## Work to be completed
From the entries, return every line where the string "Column" shows up.

*** Opening Provided information ***

Column: ai_etal_supplementaltables_v10_bbaf093.xlsx-Supplemental_Table_B-Unnamed_7
Genes (410): GSR, BMP1, HMGB3, CHPF2, TTC39B, IGF2R, JAK1, TAT, ACADL, SCHIP1, CLDN8, TNF, SLC25A6, ABCB1, ITGA4, GOSR2, SERPINE1, TAPBP, SIPA1L1, RPL34, SLAMF1, LCP2, ATP2A2, SOD3, NFIB, EIF3B, ECM1, BTG1, KALRN, TPRKB, TRIM26, RARA, AGXT, ATP6V1H, BNIP3L, KYNU, GRM8, TDO2, PPP1CA, RAD1, GAPDHS, ABI1, DBF4, COL16A1, SLC7A5, SLC29A2, NDUFB8, PDLIM5, DYNLT3, PHB2, TJP1, SIAH2, PRRX1, PDCD4, MXRA5, RB1, RRP8, TMEM100, POSTN, XRCC5, STAT1, ABCA9, POLH, NPM1, NCBP2, ST3GAL4, SOCS2, PGAM2, NDUFB3, GPC1, IFIT3, CSF1, FOXJ2, FZD5, SLC30A1, CDK4, ADCY2, HLA-A, TGM1, SLC37A1, SMAD3, ADAR, NOG, LALBA, RPL36, POLD2, KIF15, NKX6-1, PRPF3, NR4A1, SOX9, MYL4, ADH4, DDX10, PGK1, TFAP2C, GPX3, BLVRB, UNC13B, IKBKB, RAPGEF5, HMGCS2, MYOM1, SLC30A10, E2F3, CACNA1H, IDUA, TUBD1, GALNT1, DPP4, GP9, JUN, MAST4, TRA2B, TRIB2, NPHP1, PDLIM7, PGD, OLFM1, FSHB, CMTR1, FDPS, DSC2, HMOX1, CDK1, UQCRH, LMNA, ICOS, AP2S1, IL2RB, CTNNB1, ARRB2, MRTO4, EGR3, VPS45, POP7, PEX12, AK4, ADH7, CFHR2, KRT4, ITGAM, KCNJ8, BARD1, PRKCE, ABCD1, EDIL3, HMGCR, MT3, SGMS2, KLK1, SLC27A2, BCAT1, CD14, PEX14, CCND2, FXYD1, F8, HLA-DQA1, RBL1, SYNE1, XPO1, ANXA9, TUBA4A, PHF5A, PHKA2, VLDLR, NPR2, LATS1, SPHK1, GLS2, DIO1, PAFAH1B1, CCL2, ME1, FGG, KCNN4, MAPKAP1, GSG1, SMS, GEM, MRPL34, NCBP1, KIF5C, LFNG, MYH10, SNX14, PLAU, CTHRC1, SH2B2, CDC42BPA, RPS3, BMP6, ACTN4, LAT2, NOTCH1, IFIT1, BRCA1, SLC24A3, QDPR, YWHAH, RAP1GDS1, ARL4A, KHSRP, HNRNPA2B1, TPBG, TNNI3, CNTROB, PTGER2, TAP1, IRS2, DPYSL2, B4GALT1, SERPINB8, TMEM164, COLGALT1, SLC16A3, TNFAIP6, CRIP2, TOP2A, CFB, PLOD2, HLA-G, PSME3, CNP, APOD, TES, CD69, IL10RA, RRP9, TFCP2L1, FBLN2, GLIPR2, EXT1, HSPE1, ARID5B, TGIF2, KLK2, CDH11, IL15RA, CP, TLE1, HEXIM1, PHLDA3, SIRT6, MAP2K3, RPL18, CHFR, PLCB2, AP3B1, SSR3, TNPO2, SLC16A7, TM7SF2, VCPIP1, HSPB8, RPA2, SRSF7, HYOU1, RPN1, STC1, CEP57, MIF, POLR1D, CIRSR, ARFGAP1, AK3, RFC1, ATOX1, COX17, ESPL1, MYH7, ENPP1, SUPT5H, UROD, GAD1, CLTC, TSPAN13, CASQ2, PIM1, PLAG1, TNP1, MPPED2, PLAGL1, ITGB4, NCOA4, ACTR2, CNTRL, USP16, EED, TM4SF1, AGO4, GADD45A, TFDP1, SYNCRIP, SDC3, TGFB1, ACOT2, NDUFAB1, MAOB, LPCAT3, CD83, TBC1D30, SAMM50, CLPS, SLC19A2, RASA1, ACVR2A, RBBP8, PTGS2, UQCRQ, KRT15, HNF1A, IL6ST, BIRC2, WASL, PRKCA, MICB, EOMES, ADIPOR2, IDH3B, UQCR10, ATP6V1B1, PRSS3, COX4I1, RETSAT, NIP7, SOD1, RHCG, LPL, EGFR, FYN, SIRT1, NQO1, CD302, SELL, IDS, ERCC3, ICOSLG, CEP192, PAK4, SYNPO, SDHC, GYPE, RPA1, ICA1, IFNGR1, LEFTY2, LOXL2, LSR, ACSL1, BAG3, VPREB1, ARPP19, TSPO2, COL12A1, ICAM4, PNP, RIPK2, PLAT, DDX39A, ACADS, AURKA, APLP2, IL1R1, SLC25A4, WNT5A, CDH1, ALDH9A1, ECI2, GPX4, ISG20, DRAM2, SCP2, HEY2, FBLN1, NCAPD2, EGR1, ACADSB, GBP4, SEC14L2, EIF5, PARVA, LMNB1, TUBB2A, GALK2, DES, CXCL13, PLCG1, WSB1, IRF2, CDC14B, CD8A, SRSF6, EIF3D, CASP4, PPM1G, MYBPC3, AQP9, CCL25, IFI27, PAPSS2, GPANK1, PLA2G7, CADM1, STMN1, TOR1B, IDI1, APP, RPS6KA3

Column: ai_etal_supplementaltables_v10_bbaf093.xlsx-Supplemental_Table_B-Unnamed_8
Genes (403): TMPRSS2, RPS6KA2, IDI1, HLA-B, JUP, PFN1, IGSF3, SLC35B2, SLC22A4, NCAN, SERTAD3, TAPBP, PSEN1, CPT1A, CNDP2, ME2, GCNT1, CEBPB, TNS1, FAH, NDUFV2, NMT1, FKBP4, HLA-C, NDUFA9, MMP10, IL2, IGSF6, CCND2, NELFE, RGS16, BMF, RBPMS, HSPA1L, PSMA4, HLA-DQA1, FCER1G, SGK1, LTB, PTGES, TRIB3, ELF4, HSD11B1, PTH1R, CHST2, PIK3R5, PLAC1, ITGB8, G6PC2, NFKBIA, SHE, DIAPH3, NT5C3A, GOLGA4, POR, PDCD1, CDKN1A, CCNB2, WDR1, IL1R1, DTNA, BNIP3L, POSTN, PDZK1, POLD1, CYP26B1, IL9R, ATF3, FASN, NFASC, EXOSC10, ORM1, ACADM, CASP7, LAS1L, FGA, UGDH, SURF1, MGAT1, POLR2F, PLK3, PWP1, FOXC2, MFN2, TACC3, CTPS1, IFNGR1, RELA, PAX4, MAD2L1, FUCA1, STX4, NCK1, AGPAT4, GSTT2, HMMR, SLIT2, GALNT3, KRT18, HDLBP, CBR4, INCENP, PLXNB2, TSPAN5, CLIC1, CETN2, DPYSL3, TFPI2, PGAM2, TOP2A, SERPING1, SIDT1, COL17A1, RAB31, IFRD1, EGR3, BCAP31, RALB, MRPS12, MIOS, IL12RB2, HSPB1, MAML2, GPR183, CDH1, TGM2, ZC2HC1C, ENO1, DUSP1, PEX19, CSF3, GSN, ARHGDIA, TCHH, CLN5, WWC1, ACE, POLE, POLA1, PTS, ELOVL5, YWHAB, HAGH, LAMC2, CIDEA, WASF2, TUBA4A, TUBGCP5, SH3BP5, APC, RTP4, AHSP, PNPLA8, DDX18, HELZ2, LY6E, PLCB1, USP1, ID2, FGF9, TMEM8B, CLVS1, TLE4, GPD1, CRAT, YIF1A, ETV4, TSPAN8, TWSG1, GPC1, EGR2, TPM4, CHPT1, BIN1, KIF1B, CXCL10, CCND1, MYO9B, BHLHE40, PHGDH, ABCB1, IFITM3, MAP3K8, SNX9, MSX1, LTBR, MVD, MAOA, NCAPH2, FDX1, IRF1, CD44, HOXB9, SLC25A3, PLSCR1, IRF7, SGCD, GINS2, ZW10, FHL2, OAS1, MCM6, PLAUR, KCNH1, PEX6, NR4A2, ARID5B, NEK2, LMAN1, BTG2, MAK, KAT2A, ECSIT, IER3, ABCA3, CDC6, CUL4A, SLC25A4, HOXC10, VIP, FASTKD4, XCL1, FABP4, BRMS1L, TFF3, CLN8, FGF2, MERTK, MAL, CD8B, PEX11A, HADHB, CSF2RA, CCL20, SDCBP, NEK7, JAGN1, ABCG4, SPR, DMD, DTYMK, RETSAT, E2F2, B4GALT1, SCP2, GSK3B, BRCA1, LDHB, ASB13, ESYT1, CPOX, ENPP2, PKIA, NPM1, SPARCL1, TDRD7, BASP1, EIF2AK2, DDIT4, PDGFRB, PSMB9, PHB2, CEP72, JAG1, KLF4, STMN1, CAB39L, SERPINA6, CDK2, GREB1, IGFBP2, MRPS18B, UPK3B, IRF8, PF4, TRIP13, PDS5B, HOOK3, ABCA2, HNRNPU, DLG1, GCLC, IL10RA, F11, ALOX15, ODF2, GADD45B, KRT13, EMP3, RPS6KA5, BRAF, CLU, ANGPTL3, PEG3, ATP6V0C, FAS, EIF4EBP1, KCNH2, MAP3K7, ZBTB16, MMP9, TPM1, STEAP3, MAP4K2, RBP4, TFRC, FDFT1, TNNI2, GAMT, PSMA2, DGCR8, PCK1, TNIP2, SERPINE2, TFB2M, NUP50, MRPL23, EPHX1, DLD, TNFAIP8, GPR18, PRKCD, TOMM40, CD3E, TUFM, CROT, RAF1, ENO2, STK39, STOM, PRAF2, GGA2, COL11A1, KIFC3, MAST3, TNNT1, ZBP1, CD274, F3, CD1D, SYNGR2, PLK2, SLC19A1, RBBP7, RBM38, MGLL, HSPD1, AKAP13, PC, PAXIP1, GJA1, GTF2H1, NDST3, ACACA, NFKBIZ, SBNO2, KLK7, LYN, SLC35A3, SNRPG, PTEN, FOXO3, IFI30, HNRNPD, STAT4, RABGAP1, AKT1, UBE2D3, DHRS2, SSB, CD9, ACAA1, MTOR, MYL3, UQCR11, DLK2, FOXO1, APLP1, ITGB2, ABCB6, DCTN1, AURKA, TNFSF10, CBX1, TGFB2, MPZL1, IFIT2, NFE2L1, PIK3CA, CALML5, VEGFA, RORA, UQCRFS1, CCL24, CAPN2, CFH, MTHFD2L, PDGFB, CD46, TGFBI, ETS2, MYH9, ERCC3

Column: ai_etal_supplementaltables_v10_bbaf093.xlsx-Supplemental_Table_B-Unnamed_9
Genes (403): SCG5, NPC1, ASB7, AMMECR1, AKT2, GPC4, FZD4, KRT31, RAC2, IL2RB, CDK2, ALAS1, SNTB1, ITPK1, NFAT5, AURKA, HLA-F, MYH3, CDA, HTRA2, RFC1, RDH11, ITGB1BP1, CD82, BRPF3, HNF4A, ACSL3, DGAT1, BTG1, SOWAHC, KAT2A, RAC1, CHRNG, ANKH, MAP4K3, PMM2, GSN, SLA, MXI1, SDC2, IL1B, FBN2, FOSL1, TUBGCP2, IL3RA, CCND3, PMM1, EPHX2, CDCP1, GUSB, NFE2, ARFGEF1, NR1H4, TAGLN, CDKN3, LGALS3, PEMT, RAD51C, ABLIM1, PLAUR, TNFAIP2, SSPN, CHKA, CDKN2B, CANT1, PPP1R2, ITPA, MMP15, ERBB3, FN1, TRAK2, SRI, PPM1A, RPS10, MYBBP1A, TMBIM6, PHYH, ADRA1B, CHEK1, PDLIM3, TIMP3, HBD, KIF11, KYNU, ZBTB17, OVOL2, ITGB3, RNF4, ENO2, EFHC1, CCL2, CKAP4, KCNMB2, DTNB, GNAI1, SLC30A3, TRIM28, NUP205, OPN3, HAS2, PCBD1, SUPT4H1, G3BP1, BDNF, SDHD, S100A4, AK4, CLPB, IRF9, LDB3, XYLT2, TMED10, SLPI, CCNO, EIF4E, LAMC2, AKT1, NCF4, SLC6A8, WWP1, BUB1B, RAPGEF3, BCAM, TSPO, EFNA5, CLDN7, CCDC28A, CFTR, NRXN2, BARD1, MAL2, EIF3A, WDR90, IDH3G, GPD2, IFIT1, ACAT2, KLK10, CUL1, CANX, NOLC1, RAD51AP1, TRAIP, PTGES, SULT2B1, ACOX1, GAPDHS, MYD88, ATXN1, HOPX, CACYBP, ECH1, APOC2, ILF3, FOSL2, MAPRE1, RASA1, PSMB10, WNT2, SDCBP, TGFB2, IRF1, ALDH3A1, BIN1, RNASEH2A, GLRX, CTSB, AKAP1, PMEPA1, DOCK2, MYOG, PARP2, RHOG, NCK1, YWHAG, CYP7B1, SYTL2, RRM2B, CTSV, CCL13, VLDLR, TSPAN1, DUSP6, RAP2B, ALDOA, EGF, CASP8, ADA, VCAN, SCAMP3, FASLG, EGR3, GCH1, LAP3, TPX2, CD3G, ID3, F8, EIF2AK2, NUDT11, HS2ST1, LRPAP1, CLDN16, RUVBL2, CXCL6, MCEE, PSMD8, NFS1, IFIT2, ADAM9, PEX11A, GABARAPL2, PCNA, ST14, PREB, HIF1A, CASP2, IL15RA, UROS, NDRG1, AMD1, ELOVL3, SMARCC1, IFNB1, NABP1, TAPBP, LCLAT1, POU2F1, KLK8, FKBP5, SYT11, DYNLT3, MAP3K8, STARD4, CS, NASP, CASP9, LUM, SIAH1, ADCY9, ZBTB10, MAPT, SKI, ELOVL5, PSME1, CDC25A, CTSO, TRAF2, GFRA1, MSH5, BLVRA, CSF1, TNFAIP8, GSTM3, PLAU, CA6, ATP7A, EIF4A2, ABCB6, GPHN, VIPR1, ACRBP, MAFF, GPX7, ANXA9, MB, EFNA1, SELP, BAX, JUN, ATP6V0D1, DNAJB9, PNP, IAPP, BPGM, INHBA, LAMA3, POP4, DDB2, TKTL1, CD2, EFNA3, PRDX4, MYCN, VWF, PABPC4, SSTR4, CEL, IPO7, IGFBP3, EXOSC7, NKX6-1, NDUFC1, ANGPTL4, SMPX, DDT, ABHD4, CDKN1C, CHAF1A, PKLR, TXNRD1, GNPAT, MDM2, MRPL15, IL12RB1, GSK3B, ISOC1, TSG101, NKIRAS1, ESPL1, RTN1, CYFIP1, SEC61A1, MKNK2, GTF2F1, IL4R, NDST2, CXCL12, GLDC, ELF1, AIMP2, MX2, ACHE, CCP110, TYR, SLC26A2, COCH, PTHLH, SCAF8, G6PD, CENPE, CHST8, LYSMD2, DCAF10, STAT1, RHOT2, COX7C, STK25, SLC7A11, SPI1, FAH, SDC3, PARP14, TTK, SFN, GMPPB, CDC25B, EPB41, CD59, HTR1B, RACGAP1, CDKN1A, EIF4A1, MT1E, NDUFA5, SORD, HSD11B1, PPT1, NR1D2, GABARAPL1, CTSH, ANXA10, GNL3, ERCC5, ABCA4, CLSTN3, NOD2, BCR, TCIRG1, MED24, HMGCS1, HSPA4L, RTN4RL1, SP110, PML, ICAM1, PGS1, LAMC1, PAPSS2, PGAM1, CD44, TNFSF10, FBLN5, DUT, TGM2, NR3C2, MYL9, RAB1A, NCAM1, MGST3, IDH2, SPARC, PFKFB3, ARF1, PIK3R5, PRIM1, RAB27A, SLC25A11, ADAM8, ITIH1, BIRC5, BUB1, DR1

Column: ai_etal_supplementaltables_v10_bbaf093.xlsx-Supplemental_Table_B-Unnamed_10
Genes (403): JUP, THY1, PSMA3, GNA14, SQSTM1, EIF4A1, EPB41L2, ACTG2, RAB40C, HNF4A, RPA3, ATF4, IDH2, CALR, TNP2, TGFB2, NFKB1, ADAM12, WASL, ALDOA, ESPL1, TMEM176A, BDNF, PRG2, EPSTI1, KLF6, TXNIP, IFNGR2, NANP, IRF1, FZD8, FASN, IRF8, MUC1, EHD1, GTF2F1, BST2, ARF1, IL6, ISCU, PSMB5, TEX15, PLK2, DMC1, MTMR10, LEP, BMPR2, F2, KRT5, LUM, SRC, KCNK5, TJP3, DLG4, HDAC6, GMPR2, GLCE, HSPA2, GSTK1, PDK1, IGFBP3, PPARA, NRIP2, ICAM1, MYBL2, CDH13, TNFRSF12A, HCCS, KNTC1, JAK2, SMAD6, ITGA3, G6PD, MYL7, CIDEA, ADCY6, BIK, ASS1, SULT2B1, CCL22, CTTN, RCL1, VBP1, ATOH8, CLIC3, BCL2, ADORA2B, CXCL10, NDP, WNK4, LRRC15, VAV2, CELSR1, PDGFB, XPC, TES, TDO2, INSIG1, NAV2, TLR8, F12, MCL1, SRSF1, GADD45A, ID2, PTGES3, UCK1, ISG20, HSPB8, BCL2L13, GCLM, PEF1, SMTN, TIMELESS, ARFGEF1, B3GNT3, BAK1, ATP6V1C1, NINJ1, EGFR, UBA7, PEX2, PARP2, XPNPEP1, NTRK3, KLK10, GOT2, TNFSF10, E2F8, ITGA6, RIT1, PIK3CG, NCOA6, P2RX7, GNG11, CYP7A1, CLP1, ADH5, IGF1R, HACL1, ITSN1, ERRFI1, TIPARP, ABCG4, MPC2, STXBP1, PSMC4, MGMT, RHOD, MXI1, MMP13, ACADM, SLC6A9, CHRNB1, SLC22A12, PDHB, EFNA1, AIFM1, AP3S1, SMURF2, SUCLG1, DEPDC1, NUPR1, SNX2, ID1, LBR, APOC3, SCARB1, FDPS, EDN2, TNF, TPD52L1, ACOT8, MATN2, MNAT1, CBFA2T3, RSAD2, ABCE1, XBP1, AURKA, PRMT5, DUSP1, MARCKS, CDKN1A, SYCP1, CSF2RA, MET, SLC27A5, IL6ST, TBK1, CCL7, TNFRSF1A, IL12B, CCNF, MAPK12, SRSF2, PPP3R1, TAP2, EEF1B2, DHCR24, KHNYN, PA2G4, CTSV, FADS1, GM2A, AKAP10, HSD17B10, ADAM17, KIF2C, PEMT, AR, BANK1, CYP4F11, SORBS1, USP11, ABI3BP, SPPL2A, LY75, TLX1, LPIN2, TAL1, CLNS1A, IFITM1, CHST2, FEZ1, ELOVL6, SAR1B, CPT1A, SPCS1, OPHN1, WIPI1, MMP8, GNMT, PFKP, COPZ2, CTSC, GEM, GPX4, SQLE, CHEK1, PDLIM5, RPS3A, CCT4, IGF2R, YKT6, PVALB, SPP1, MAP3K1, NR1I2, FZD1, NFIL3, LTBP1, NPFFR2, IKBKG, ACKR3, ETFA, NOTCH1, ITGAV, CA1, ARL2BP, JAG2, RHOB, HMGA1, NDUFV1, COPB2, TANK, BPHL, MYO1C, C1S, MCM2, PRDX5, AOC3, MBOAT2, GADD45G, EZH2, PTPN2, PLK1, HR, CD47, PGLS, PIM1, AP2M1, MAPK13, ACSL5, SLIT1, NOLC1, SGMS1, CDC42, CREBBP, BATF2, RRM2, TSC22D1, RETSAT, NOL8, RABGAP1L, PTCD3, EPB41, EIF3J, DCTN4, ALDH1A1, NOD1, UCP2, GNL3, RASAL2, ECHS1, RHOG, AMIGO2, AGRN, CDKAL1, ITIH1, TCHH, KLF4, PKD1, PDCD2L, ALAD, PRKAA2, MDH2, C3, CAMK1D, PPFIA4, TTR, PTCH1, GNG2, AFF1, IGFBP6, ITGBL1, ARL4A, CDH8, LHX2, RELB, VPS4B, SLC23A2, DGKA, COL4A2, KIF20B, CXCL1, DLG5, SC5D, REEP5, SCG3, TPST1, SP1, PYGM, SLC12A2, IFI44L, PBK, TRIM5, SCG2, MYH9, KRT1, ZFP36, NOC4L, PTPRE, CSF2, ASL, IL13, EDEM1, FBL, SRPRB, SHOX2, PHYH, TNFAIP3, UROS, CD80, ERCC1, BMPR1A, EVL, AHR, IMPDH2, FCER1G, BTG2, CD40, PCDHB1, HRAS, CYP2C18, PSMG1, PLG, SPHK1, APH1A, SLBP, RASGRP1, SLC6A3, CROT, DNAJB4, VEGFB, RRP12, FOS, NDUFA5, ELMOD3, IFNGR1, TNFSF9, GSR, SH2B1, CXCL9, PAICS, SEC61A1, SLC2A5, CPEB2, SUV39H1, AHNAK, TNFRSF21, CHPT1, ILF3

*** Closing Provided information ***

## Response to this exercise
Column: ai_etal_supplementaltables_v10_bbaf093.xlsx-Supplemental_Table_B-Unnamed_7
Column: ai_etal_supplementaltables_v10_bbaf093.xlsx-Supplemental_Table_B-Unnamed_8
Column: ai_etal_supplementaltables_v10_bbaf093.xlsx-Supplemental_Table_B-Unnamed_9
Column: ai_etal_supplementaltables_v10_bbaf093.xlsx-Supplemental_Table_B-Unnamed_10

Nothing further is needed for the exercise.